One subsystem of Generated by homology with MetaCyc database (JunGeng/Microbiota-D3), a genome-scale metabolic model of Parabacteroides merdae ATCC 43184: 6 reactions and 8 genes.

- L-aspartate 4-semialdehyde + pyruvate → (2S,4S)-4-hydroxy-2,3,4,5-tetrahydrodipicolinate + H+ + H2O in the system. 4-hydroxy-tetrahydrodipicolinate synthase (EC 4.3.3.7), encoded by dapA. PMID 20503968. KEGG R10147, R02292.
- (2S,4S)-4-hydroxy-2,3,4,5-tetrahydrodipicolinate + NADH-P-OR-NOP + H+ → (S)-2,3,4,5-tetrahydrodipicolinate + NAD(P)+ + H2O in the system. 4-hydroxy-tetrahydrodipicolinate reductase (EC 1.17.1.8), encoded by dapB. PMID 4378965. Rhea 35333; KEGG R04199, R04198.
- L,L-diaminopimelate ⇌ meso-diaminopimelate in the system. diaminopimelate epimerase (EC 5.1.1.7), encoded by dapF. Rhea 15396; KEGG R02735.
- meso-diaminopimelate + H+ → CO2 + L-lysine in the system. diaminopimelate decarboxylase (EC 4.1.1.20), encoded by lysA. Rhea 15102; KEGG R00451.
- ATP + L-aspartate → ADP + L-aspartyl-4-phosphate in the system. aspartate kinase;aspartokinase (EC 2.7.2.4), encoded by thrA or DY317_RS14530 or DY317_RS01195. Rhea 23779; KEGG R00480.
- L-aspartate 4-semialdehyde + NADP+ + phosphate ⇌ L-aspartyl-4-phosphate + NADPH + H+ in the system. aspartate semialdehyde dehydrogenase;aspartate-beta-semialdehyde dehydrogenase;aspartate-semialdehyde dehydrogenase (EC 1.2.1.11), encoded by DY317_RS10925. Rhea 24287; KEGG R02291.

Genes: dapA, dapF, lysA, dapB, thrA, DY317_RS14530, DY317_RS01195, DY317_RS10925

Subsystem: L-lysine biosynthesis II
---*---
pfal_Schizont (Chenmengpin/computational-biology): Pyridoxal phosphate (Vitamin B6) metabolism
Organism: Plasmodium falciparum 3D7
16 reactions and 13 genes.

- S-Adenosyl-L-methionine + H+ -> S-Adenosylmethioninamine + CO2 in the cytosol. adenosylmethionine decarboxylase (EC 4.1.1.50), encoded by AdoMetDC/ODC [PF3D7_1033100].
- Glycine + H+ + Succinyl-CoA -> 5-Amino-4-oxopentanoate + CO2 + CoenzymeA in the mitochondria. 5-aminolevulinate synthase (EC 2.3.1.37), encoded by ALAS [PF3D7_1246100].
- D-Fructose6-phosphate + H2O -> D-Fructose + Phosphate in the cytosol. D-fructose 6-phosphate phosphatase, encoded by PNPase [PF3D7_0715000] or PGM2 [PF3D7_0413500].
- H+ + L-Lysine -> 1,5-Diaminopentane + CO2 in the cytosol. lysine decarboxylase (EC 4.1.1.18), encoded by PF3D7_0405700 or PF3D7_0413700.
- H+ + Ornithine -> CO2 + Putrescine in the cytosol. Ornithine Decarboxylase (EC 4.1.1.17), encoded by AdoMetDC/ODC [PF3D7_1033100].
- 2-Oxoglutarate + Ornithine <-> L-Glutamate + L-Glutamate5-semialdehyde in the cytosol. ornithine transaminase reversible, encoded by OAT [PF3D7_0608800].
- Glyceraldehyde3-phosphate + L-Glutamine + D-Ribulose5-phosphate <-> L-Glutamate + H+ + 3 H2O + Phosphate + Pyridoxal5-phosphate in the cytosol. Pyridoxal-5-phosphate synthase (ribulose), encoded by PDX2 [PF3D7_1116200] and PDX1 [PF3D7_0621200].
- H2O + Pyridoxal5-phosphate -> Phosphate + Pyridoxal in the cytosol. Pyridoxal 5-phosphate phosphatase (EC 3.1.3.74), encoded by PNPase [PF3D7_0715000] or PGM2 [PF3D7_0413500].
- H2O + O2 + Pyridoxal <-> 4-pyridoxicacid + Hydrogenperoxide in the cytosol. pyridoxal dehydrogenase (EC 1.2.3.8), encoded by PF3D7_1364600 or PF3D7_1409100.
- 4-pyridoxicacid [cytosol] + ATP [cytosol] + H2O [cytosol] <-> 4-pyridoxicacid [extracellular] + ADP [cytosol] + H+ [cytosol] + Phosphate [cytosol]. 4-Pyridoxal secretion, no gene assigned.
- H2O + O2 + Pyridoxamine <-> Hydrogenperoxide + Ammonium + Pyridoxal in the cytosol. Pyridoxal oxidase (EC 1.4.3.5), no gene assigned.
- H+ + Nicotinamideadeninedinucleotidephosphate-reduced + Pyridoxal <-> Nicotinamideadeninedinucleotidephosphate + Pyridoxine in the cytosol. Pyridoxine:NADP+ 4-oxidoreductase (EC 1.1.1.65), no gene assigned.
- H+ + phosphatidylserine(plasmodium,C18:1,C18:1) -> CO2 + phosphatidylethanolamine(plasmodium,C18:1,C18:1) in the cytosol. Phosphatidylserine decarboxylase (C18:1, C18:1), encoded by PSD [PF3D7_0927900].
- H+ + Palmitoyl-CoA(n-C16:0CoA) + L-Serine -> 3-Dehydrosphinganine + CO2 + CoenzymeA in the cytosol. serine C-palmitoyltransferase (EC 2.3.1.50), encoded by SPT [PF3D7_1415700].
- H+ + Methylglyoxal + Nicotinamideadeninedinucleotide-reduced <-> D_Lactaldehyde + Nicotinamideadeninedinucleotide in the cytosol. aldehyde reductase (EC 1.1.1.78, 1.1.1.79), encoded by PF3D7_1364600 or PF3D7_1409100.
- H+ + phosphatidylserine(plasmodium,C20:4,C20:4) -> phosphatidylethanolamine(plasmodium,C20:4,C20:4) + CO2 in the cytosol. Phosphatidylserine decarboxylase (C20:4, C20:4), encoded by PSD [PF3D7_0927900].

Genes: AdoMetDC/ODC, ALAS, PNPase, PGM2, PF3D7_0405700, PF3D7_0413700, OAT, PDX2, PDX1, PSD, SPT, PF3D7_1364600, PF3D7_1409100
---*---
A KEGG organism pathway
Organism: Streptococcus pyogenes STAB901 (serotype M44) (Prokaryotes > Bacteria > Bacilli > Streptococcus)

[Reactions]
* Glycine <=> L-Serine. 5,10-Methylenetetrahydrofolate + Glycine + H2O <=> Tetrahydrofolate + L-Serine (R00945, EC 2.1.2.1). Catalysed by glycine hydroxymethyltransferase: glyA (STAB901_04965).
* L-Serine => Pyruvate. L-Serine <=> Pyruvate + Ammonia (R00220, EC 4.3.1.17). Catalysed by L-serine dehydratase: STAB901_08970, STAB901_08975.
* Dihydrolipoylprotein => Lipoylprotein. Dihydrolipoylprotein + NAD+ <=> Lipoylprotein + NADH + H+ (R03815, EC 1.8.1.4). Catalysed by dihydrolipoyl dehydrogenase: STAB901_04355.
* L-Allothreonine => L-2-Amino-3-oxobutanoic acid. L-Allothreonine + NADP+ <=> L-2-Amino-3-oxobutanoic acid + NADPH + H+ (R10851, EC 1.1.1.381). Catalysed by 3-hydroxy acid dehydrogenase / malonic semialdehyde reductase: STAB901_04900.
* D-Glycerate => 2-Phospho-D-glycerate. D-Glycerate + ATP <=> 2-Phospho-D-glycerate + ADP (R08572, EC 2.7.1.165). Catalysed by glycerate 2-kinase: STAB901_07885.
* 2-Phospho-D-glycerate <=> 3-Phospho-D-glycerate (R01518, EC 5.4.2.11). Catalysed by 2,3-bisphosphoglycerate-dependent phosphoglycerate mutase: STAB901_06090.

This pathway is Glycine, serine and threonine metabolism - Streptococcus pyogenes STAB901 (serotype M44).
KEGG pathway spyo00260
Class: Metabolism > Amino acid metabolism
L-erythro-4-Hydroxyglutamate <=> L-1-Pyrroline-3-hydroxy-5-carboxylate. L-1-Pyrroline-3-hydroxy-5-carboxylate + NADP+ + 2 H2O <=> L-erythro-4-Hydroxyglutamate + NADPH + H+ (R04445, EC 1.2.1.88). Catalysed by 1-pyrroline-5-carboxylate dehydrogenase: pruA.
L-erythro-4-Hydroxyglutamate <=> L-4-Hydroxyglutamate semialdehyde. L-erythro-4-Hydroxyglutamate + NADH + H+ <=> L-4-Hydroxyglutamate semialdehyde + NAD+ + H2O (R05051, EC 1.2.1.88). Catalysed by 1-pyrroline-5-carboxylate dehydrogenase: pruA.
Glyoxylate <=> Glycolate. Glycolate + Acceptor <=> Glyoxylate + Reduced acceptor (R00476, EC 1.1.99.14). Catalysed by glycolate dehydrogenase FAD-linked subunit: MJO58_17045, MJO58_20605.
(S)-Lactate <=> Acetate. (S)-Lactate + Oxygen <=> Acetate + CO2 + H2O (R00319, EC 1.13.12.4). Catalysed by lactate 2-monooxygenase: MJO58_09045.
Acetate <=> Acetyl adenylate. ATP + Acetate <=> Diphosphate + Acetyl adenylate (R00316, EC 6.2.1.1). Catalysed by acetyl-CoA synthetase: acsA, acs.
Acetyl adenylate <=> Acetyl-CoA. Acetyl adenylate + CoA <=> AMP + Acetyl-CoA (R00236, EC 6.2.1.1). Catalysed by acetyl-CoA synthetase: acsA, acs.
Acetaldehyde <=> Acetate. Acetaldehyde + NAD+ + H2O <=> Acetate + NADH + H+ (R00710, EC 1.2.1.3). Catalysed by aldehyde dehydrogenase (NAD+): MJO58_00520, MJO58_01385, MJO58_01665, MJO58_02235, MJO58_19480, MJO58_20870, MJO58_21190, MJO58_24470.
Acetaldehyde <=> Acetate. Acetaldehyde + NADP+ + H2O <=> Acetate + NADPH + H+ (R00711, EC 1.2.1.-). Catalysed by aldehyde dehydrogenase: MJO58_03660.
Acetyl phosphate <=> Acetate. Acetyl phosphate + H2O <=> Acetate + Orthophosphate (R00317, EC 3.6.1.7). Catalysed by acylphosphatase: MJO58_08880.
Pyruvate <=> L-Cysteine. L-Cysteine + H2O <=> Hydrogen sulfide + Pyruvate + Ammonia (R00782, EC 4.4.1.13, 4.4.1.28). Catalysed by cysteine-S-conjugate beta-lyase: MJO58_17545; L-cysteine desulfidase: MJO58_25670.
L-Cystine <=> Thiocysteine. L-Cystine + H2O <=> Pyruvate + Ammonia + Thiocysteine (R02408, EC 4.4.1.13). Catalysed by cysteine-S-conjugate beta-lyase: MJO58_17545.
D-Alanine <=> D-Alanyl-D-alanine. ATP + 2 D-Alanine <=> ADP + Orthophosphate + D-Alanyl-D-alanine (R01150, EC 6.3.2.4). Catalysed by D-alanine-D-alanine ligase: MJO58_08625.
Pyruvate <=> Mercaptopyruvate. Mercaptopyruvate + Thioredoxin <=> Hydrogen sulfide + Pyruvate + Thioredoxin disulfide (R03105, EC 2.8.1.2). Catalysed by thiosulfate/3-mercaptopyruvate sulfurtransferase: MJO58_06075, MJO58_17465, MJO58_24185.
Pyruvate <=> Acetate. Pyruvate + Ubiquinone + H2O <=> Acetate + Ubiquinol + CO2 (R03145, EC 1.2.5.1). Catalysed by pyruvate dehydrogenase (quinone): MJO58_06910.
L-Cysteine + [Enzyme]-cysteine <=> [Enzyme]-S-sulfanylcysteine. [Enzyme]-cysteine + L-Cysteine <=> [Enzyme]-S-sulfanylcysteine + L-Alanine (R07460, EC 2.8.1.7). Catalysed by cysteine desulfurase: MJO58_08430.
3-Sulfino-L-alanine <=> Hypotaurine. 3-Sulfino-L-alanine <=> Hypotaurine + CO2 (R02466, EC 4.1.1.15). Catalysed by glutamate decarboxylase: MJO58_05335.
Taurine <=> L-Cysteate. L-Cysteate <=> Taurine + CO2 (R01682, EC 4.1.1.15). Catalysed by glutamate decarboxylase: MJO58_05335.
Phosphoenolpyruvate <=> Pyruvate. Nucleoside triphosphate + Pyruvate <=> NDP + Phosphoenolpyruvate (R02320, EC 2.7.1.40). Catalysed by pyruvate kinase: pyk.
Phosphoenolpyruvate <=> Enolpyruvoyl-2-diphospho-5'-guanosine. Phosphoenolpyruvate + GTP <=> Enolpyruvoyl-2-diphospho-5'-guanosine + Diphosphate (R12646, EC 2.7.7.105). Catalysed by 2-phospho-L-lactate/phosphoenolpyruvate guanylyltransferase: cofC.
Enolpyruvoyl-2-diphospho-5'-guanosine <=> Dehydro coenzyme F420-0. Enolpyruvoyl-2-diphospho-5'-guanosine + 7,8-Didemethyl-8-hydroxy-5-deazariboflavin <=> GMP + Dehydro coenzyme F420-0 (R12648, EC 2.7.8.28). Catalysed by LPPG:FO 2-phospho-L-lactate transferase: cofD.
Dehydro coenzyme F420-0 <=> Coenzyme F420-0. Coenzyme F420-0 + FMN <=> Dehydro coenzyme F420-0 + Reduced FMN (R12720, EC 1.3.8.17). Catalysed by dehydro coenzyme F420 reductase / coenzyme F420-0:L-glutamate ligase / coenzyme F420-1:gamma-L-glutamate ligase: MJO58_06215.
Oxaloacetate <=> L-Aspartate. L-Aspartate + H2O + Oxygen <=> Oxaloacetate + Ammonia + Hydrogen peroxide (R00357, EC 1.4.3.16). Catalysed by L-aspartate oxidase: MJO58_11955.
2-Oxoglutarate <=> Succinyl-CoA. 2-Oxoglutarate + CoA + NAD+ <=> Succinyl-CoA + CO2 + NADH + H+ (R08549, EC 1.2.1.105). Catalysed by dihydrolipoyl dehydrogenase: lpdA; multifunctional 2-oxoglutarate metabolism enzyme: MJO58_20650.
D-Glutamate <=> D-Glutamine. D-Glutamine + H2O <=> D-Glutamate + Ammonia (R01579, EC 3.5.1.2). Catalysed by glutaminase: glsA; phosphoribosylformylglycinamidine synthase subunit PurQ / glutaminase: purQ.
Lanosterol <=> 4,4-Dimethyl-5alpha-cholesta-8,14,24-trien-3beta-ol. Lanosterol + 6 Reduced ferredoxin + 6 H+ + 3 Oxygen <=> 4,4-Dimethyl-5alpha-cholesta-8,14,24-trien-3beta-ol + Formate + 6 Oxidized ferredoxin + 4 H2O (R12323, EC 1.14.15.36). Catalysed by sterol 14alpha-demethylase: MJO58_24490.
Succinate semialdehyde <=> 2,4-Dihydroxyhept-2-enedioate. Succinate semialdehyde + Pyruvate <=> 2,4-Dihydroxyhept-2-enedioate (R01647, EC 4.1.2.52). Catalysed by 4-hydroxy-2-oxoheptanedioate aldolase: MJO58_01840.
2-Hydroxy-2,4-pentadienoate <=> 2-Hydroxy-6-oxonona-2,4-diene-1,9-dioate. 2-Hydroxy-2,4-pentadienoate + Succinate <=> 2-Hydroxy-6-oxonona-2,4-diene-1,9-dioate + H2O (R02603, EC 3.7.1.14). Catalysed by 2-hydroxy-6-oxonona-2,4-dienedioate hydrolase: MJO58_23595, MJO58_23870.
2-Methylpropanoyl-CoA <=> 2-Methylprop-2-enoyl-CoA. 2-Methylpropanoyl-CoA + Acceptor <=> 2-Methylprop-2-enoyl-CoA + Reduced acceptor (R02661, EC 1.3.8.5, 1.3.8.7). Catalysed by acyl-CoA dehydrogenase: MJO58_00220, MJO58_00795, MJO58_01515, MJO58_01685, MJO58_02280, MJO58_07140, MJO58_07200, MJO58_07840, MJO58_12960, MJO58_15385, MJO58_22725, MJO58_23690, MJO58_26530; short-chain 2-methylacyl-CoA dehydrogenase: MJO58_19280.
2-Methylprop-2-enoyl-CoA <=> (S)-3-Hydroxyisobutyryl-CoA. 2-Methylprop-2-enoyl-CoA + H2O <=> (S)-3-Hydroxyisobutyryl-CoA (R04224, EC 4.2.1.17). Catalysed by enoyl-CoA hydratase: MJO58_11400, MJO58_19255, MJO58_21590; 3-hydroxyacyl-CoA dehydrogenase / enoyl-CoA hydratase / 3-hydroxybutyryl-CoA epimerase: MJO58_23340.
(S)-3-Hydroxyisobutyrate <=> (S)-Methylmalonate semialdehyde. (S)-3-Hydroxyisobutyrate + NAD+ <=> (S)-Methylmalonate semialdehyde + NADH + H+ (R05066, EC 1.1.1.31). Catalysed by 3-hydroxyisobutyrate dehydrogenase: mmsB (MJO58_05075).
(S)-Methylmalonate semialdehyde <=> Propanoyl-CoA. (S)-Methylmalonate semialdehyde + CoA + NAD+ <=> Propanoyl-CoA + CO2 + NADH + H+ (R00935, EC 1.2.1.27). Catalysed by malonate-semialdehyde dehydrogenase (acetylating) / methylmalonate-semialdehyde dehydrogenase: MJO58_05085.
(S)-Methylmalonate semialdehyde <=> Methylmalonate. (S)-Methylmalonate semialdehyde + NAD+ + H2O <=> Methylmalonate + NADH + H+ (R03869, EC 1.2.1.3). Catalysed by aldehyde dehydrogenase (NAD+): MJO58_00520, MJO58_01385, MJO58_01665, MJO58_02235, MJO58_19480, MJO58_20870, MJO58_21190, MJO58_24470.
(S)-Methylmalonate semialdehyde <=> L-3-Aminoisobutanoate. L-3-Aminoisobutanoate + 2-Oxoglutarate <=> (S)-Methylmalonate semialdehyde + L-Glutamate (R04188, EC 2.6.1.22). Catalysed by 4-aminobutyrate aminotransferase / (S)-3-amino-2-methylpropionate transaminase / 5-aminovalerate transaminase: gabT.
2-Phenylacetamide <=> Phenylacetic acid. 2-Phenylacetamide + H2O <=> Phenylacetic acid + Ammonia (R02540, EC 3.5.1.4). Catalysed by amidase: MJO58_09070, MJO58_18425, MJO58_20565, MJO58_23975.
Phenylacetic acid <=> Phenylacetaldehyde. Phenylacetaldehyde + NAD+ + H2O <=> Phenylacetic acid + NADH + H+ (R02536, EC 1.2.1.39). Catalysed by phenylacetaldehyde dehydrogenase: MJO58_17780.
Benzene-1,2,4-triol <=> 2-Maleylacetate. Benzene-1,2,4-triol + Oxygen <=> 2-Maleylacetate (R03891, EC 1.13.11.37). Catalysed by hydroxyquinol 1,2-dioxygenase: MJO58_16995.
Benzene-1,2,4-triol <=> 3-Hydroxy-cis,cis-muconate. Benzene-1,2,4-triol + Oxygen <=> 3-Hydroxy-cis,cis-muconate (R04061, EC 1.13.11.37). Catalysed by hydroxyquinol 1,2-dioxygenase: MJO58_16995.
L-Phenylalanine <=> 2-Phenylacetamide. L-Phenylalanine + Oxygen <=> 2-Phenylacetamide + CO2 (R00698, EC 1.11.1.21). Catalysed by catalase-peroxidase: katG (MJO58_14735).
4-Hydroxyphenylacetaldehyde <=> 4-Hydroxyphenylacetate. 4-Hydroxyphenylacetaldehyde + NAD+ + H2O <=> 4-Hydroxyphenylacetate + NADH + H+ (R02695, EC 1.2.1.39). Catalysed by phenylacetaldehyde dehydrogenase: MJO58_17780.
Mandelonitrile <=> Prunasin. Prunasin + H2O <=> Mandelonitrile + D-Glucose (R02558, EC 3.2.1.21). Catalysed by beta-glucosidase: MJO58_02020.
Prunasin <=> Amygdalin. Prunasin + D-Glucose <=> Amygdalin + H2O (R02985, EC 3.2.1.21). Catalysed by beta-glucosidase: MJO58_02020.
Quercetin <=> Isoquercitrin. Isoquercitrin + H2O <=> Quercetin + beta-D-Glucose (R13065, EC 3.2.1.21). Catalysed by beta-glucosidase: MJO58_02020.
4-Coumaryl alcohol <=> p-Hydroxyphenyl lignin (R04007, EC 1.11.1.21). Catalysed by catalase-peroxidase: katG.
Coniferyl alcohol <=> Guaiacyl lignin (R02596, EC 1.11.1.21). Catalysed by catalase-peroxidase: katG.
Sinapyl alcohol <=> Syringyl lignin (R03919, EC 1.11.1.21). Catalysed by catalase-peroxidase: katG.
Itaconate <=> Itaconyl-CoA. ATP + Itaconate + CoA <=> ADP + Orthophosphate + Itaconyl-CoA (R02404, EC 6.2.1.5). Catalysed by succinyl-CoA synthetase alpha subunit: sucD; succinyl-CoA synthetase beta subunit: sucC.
---*---
AIM OF THE TASK :: Copy out, word for word, the part of the entries above that begins at the line with "Phenylacetic acid <=>" and ends at the line with "Benzene-1,2,4-triol <=> 3-Hydroxy-cis,cis-muconate.", including both.

RESPONSE TO THE TASK ::
Phenylacetic acid <=> Phenylacetaldehyde. Phenylacetaldehyde + NAD+ + H2O <=> Phenylacetic acid + NADH + H+ (R02536, EC 1.2.1.39). Catalysed by phenylacetaldehyde dehydrogenase: MJO58_17780.
Benzene-1,2,4-triol <=> 2-Maleylacetate. Benzene-1,2,4-triol + Oxygen <=> 2-Maleylacetate (R03891, EC 1.13.11.37). Catalysed by hydroxyquinol 1,2-dioxygenase: MJO58_16995.
Benzene-1,2,4-triol <=> 3-Hydroxy-cis,cis-muconate. Benzene-1,2,4-triol + Oxygen <=> 3-Hydroxy-cis,cis-muconate (R04061, EC 1.13.11.37). Catalysed by hydroxyquinol 1,2-dioxygenase: MJO58_16995.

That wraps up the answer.